#### Task to complete
Set down exactly the lines below between the line holding "- Phosphofructokinase (PFK): beta-D-fructose" and the line holding "- Xylulokinase (XYLK): ATP", inclusive; no other line belongs in the answer.

Items from a dataset:

────────

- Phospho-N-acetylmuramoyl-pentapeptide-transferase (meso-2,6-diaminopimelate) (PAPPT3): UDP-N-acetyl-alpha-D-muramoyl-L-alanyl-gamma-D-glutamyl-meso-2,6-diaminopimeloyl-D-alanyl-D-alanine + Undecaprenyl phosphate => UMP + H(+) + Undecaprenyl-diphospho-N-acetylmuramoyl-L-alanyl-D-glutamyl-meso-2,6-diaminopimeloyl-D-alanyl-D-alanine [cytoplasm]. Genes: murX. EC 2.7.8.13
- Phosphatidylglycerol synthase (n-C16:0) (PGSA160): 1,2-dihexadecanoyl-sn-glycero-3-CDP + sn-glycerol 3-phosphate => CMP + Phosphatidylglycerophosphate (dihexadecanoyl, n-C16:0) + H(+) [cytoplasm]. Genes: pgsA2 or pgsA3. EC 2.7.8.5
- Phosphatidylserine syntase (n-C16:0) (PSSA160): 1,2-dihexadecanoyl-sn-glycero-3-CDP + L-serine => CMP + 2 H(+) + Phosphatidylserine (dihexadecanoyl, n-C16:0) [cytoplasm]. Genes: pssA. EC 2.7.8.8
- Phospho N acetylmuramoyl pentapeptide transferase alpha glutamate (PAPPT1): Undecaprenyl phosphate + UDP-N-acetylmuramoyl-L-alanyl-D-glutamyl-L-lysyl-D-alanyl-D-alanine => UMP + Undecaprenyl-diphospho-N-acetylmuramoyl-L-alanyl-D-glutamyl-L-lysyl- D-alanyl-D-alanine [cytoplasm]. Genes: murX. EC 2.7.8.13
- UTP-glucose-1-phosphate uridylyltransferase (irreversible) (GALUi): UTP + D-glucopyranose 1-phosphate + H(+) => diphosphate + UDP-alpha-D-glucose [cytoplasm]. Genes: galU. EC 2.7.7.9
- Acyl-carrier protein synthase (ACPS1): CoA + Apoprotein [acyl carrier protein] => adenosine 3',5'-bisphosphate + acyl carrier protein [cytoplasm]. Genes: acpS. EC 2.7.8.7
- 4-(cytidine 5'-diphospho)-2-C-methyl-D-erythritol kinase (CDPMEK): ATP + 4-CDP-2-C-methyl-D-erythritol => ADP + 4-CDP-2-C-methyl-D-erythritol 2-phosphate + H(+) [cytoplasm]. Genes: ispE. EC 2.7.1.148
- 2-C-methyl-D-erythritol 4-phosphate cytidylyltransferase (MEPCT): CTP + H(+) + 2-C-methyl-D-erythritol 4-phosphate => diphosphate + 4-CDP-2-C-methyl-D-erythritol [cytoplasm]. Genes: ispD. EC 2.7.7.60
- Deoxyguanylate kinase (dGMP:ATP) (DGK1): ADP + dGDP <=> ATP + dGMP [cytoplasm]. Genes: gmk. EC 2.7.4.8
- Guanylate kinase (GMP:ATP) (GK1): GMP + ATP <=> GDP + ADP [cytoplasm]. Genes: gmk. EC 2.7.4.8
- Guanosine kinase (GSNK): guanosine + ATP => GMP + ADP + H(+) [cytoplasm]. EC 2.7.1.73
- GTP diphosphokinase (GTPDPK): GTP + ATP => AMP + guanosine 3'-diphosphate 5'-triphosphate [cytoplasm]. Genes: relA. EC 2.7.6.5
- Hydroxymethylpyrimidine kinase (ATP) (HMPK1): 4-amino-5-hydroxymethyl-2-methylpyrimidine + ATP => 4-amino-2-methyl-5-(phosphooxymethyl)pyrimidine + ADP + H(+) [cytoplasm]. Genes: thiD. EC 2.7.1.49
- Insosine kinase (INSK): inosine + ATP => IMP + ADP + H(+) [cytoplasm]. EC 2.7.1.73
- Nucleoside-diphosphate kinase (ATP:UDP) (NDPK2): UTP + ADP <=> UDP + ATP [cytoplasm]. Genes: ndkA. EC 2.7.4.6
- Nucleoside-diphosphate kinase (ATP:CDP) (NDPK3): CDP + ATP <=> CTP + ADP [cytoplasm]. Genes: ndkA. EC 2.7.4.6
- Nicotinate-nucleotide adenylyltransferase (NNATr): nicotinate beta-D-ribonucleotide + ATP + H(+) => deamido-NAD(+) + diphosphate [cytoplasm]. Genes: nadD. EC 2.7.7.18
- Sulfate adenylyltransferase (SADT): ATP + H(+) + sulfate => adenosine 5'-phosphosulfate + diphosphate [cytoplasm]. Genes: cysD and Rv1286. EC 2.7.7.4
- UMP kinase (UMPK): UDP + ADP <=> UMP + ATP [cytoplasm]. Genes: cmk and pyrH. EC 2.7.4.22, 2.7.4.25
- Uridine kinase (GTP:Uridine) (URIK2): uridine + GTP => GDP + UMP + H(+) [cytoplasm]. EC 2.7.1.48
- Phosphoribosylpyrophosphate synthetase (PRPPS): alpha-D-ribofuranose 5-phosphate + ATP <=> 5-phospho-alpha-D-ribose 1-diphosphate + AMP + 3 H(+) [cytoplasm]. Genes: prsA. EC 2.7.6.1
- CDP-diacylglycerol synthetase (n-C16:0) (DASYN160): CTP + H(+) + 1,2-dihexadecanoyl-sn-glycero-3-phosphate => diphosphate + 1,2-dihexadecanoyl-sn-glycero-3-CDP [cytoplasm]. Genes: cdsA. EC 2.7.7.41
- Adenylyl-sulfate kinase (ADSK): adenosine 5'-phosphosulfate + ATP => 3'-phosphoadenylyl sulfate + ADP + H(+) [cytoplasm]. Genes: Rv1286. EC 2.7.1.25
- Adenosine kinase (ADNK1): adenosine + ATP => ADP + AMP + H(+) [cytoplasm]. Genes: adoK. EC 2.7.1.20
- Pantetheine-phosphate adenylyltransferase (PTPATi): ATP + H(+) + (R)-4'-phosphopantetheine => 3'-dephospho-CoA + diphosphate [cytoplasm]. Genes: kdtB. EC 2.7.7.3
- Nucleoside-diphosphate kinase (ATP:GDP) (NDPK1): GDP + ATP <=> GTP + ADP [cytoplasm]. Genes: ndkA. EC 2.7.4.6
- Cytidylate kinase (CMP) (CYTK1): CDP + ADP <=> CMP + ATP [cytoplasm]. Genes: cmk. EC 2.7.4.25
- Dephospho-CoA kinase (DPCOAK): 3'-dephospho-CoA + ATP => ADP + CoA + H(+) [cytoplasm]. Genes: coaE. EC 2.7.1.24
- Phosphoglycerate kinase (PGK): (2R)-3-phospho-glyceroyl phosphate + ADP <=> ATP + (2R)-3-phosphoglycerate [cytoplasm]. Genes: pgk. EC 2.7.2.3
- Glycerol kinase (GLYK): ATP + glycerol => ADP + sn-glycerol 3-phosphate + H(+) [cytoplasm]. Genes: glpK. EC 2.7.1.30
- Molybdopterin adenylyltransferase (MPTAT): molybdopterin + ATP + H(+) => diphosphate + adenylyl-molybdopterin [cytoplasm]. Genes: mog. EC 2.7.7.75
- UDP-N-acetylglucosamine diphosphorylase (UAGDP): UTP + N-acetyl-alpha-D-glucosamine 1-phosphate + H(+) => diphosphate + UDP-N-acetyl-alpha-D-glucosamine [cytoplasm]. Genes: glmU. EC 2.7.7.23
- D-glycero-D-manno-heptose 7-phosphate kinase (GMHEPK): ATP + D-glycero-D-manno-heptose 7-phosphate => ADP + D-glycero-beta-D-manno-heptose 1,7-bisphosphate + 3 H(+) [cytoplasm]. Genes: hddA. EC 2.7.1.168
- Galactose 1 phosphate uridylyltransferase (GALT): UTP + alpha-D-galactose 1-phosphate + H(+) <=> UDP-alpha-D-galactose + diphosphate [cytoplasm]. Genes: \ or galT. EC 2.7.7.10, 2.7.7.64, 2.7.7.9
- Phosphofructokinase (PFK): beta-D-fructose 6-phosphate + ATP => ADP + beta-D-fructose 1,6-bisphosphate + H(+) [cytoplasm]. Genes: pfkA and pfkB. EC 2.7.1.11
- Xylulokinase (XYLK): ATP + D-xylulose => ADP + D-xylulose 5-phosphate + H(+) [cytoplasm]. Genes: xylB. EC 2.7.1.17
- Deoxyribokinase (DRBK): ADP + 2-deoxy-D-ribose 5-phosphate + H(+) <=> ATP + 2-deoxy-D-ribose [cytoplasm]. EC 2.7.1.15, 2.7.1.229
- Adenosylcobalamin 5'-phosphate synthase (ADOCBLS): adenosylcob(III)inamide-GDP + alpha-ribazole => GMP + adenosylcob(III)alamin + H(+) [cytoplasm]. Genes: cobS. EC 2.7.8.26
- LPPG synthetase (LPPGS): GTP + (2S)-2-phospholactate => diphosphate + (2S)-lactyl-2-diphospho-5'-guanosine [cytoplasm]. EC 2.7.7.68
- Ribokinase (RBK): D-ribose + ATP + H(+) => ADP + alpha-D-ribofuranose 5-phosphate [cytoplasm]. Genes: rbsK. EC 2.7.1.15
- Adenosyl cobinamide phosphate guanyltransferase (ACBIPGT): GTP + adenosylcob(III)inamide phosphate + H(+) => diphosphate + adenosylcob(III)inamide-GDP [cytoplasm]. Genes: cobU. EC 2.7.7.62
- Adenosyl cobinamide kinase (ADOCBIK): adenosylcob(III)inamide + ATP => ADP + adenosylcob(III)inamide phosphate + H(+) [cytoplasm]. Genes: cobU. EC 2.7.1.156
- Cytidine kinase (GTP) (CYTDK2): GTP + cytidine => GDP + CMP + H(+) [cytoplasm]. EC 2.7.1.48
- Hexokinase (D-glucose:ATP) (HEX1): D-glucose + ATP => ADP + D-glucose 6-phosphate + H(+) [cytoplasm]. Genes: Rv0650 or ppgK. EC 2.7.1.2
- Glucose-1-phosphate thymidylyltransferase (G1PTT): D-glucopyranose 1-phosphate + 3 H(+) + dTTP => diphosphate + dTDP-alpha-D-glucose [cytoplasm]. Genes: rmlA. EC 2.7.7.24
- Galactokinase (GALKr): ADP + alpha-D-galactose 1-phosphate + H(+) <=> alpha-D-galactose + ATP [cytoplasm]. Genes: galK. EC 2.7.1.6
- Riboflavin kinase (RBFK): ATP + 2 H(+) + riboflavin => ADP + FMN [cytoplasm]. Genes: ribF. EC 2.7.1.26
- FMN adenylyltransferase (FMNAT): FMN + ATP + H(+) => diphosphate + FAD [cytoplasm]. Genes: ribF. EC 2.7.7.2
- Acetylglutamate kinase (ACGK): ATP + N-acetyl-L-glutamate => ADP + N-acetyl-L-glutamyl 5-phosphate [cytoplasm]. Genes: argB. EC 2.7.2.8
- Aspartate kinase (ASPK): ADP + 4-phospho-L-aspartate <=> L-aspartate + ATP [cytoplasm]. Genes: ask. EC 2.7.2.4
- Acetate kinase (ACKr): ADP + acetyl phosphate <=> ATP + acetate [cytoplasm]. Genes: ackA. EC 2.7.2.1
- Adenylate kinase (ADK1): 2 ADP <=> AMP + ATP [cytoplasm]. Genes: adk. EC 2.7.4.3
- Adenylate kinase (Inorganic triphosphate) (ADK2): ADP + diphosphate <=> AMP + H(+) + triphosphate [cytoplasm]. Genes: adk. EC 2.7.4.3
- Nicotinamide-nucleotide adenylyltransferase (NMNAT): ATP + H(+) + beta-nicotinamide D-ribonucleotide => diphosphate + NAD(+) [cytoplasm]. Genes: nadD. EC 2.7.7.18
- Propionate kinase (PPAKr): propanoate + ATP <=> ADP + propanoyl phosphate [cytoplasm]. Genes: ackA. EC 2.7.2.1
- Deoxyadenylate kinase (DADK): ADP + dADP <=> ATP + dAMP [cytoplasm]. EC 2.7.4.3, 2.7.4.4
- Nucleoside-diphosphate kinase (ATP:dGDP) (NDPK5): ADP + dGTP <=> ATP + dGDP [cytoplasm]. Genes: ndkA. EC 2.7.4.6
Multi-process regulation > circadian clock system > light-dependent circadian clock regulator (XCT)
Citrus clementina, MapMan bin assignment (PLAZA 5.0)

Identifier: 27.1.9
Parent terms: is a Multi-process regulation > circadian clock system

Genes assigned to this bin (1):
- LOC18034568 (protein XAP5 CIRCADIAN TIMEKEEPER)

────────

#### Your solution
- Phosphofructokinase (PFK): beta-D-fructose 6-phosphate + ATP => ADP + beta-D-fructose 1,6-bisphosphate + H(+) [cytoplasm]. Genes: pfkA and pfkB. EC 2.7.1.11
- Xylulokinase (XYLK): ATP + D-xylulose => ADP + D-xylulose 5-phosphate + H(+) [cytoplasm]. Genes: xylB. EC 2.7.1.17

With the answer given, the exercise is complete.